BEGIN Material for the task

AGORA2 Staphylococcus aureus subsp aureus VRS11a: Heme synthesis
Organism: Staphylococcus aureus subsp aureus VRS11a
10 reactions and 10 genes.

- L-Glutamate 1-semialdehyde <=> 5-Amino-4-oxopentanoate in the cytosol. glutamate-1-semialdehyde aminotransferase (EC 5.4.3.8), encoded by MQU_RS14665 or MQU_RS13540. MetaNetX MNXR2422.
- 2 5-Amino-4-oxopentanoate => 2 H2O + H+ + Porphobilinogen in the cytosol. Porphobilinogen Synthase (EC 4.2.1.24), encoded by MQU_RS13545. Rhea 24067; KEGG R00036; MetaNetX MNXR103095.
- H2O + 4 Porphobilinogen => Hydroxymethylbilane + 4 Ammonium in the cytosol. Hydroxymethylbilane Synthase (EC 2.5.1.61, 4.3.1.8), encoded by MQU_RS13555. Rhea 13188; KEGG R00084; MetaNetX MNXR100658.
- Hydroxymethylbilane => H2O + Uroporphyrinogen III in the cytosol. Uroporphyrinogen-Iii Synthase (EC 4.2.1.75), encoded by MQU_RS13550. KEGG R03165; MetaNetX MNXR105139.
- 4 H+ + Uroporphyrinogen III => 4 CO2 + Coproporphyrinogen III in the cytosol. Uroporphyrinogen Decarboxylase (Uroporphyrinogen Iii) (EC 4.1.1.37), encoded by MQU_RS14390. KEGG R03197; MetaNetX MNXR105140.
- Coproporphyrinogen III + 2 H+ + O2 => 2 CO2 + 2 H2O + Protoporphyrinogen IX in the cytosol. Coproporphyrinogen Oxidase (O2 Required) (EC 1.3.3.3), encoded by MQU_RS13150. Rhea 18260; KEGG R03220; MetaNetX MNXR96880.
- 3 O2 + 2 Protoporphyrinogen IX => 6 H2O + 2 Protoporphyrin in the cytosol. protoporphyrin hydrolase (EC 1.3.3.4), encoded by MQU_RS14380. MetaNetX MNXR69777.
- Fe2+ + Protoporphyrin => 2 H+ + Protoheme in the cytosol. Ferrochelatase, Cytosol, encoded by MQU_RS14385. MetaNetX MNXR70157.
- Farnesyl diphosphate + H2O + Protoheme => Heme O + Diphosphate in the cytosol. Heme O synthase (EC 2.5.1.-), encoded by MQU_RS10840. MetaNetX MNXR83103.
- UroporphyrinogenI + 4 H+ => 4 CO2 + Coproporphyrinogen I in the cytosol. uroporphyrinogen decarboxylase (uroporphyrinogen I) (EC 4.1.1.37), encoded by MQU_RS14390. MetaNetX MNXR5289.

END Material for the task
BEGIN Material for the task

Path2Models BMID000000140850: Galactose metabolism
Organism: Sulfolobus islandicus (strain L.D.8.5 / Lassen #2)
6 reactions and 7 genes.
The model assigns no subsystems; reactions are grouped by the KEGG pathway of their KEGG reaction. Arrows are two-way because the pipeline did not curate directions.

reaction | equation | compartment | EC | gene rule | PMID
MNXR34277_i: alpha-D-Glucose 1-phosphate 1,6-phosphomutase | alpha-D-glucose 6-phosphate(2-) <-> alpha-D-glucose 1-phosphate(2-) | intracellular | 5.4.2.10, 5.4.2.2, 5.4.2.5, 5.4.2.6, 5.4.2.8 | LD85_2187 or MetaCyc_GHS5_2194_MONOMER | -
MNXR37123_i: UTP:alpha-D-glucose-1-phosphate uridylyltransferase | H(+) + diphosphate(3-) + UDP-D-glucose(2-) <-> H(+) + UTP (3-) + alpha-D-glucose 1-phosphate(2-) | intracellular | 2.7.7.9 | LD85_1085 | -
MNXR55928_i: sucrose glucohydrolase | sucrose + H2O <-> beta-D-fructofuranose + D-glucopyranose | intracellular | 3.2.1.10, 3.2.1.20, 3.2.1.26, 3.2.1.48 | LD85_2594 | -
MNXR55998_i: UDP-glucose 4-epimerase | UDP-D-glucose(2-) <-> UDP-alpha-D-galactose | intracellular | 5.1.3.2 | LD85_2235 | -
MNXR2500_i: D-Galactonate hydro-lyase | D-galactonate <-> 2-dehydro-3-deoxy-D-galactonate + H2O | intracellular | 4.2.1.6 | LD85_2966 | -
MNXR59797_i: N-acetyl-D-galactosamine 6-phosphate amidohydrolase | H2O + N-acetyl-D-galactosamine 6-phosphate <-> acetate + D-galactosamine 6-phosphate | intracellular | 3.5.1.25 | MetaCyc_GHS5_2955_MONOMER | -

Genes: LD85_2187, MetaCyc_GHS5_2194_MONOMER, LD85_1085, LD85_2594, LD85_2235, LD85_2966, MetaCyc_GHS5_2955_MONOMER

END Material for the task

Work to be completed:
Above are the lines; repeat exactly the ones from the line containing "AGORA2 Staphylococcus aureus" down to the line containing "10 reactions and 10 genes.", both inclusive.

Written reply:
AGORA2 Staphylococcus aureus subsp aureus VRS11a: Heme synthesis
Organism: Staphylococcus aureus subsp aureus VRS11a
10 reactions and 10 genes.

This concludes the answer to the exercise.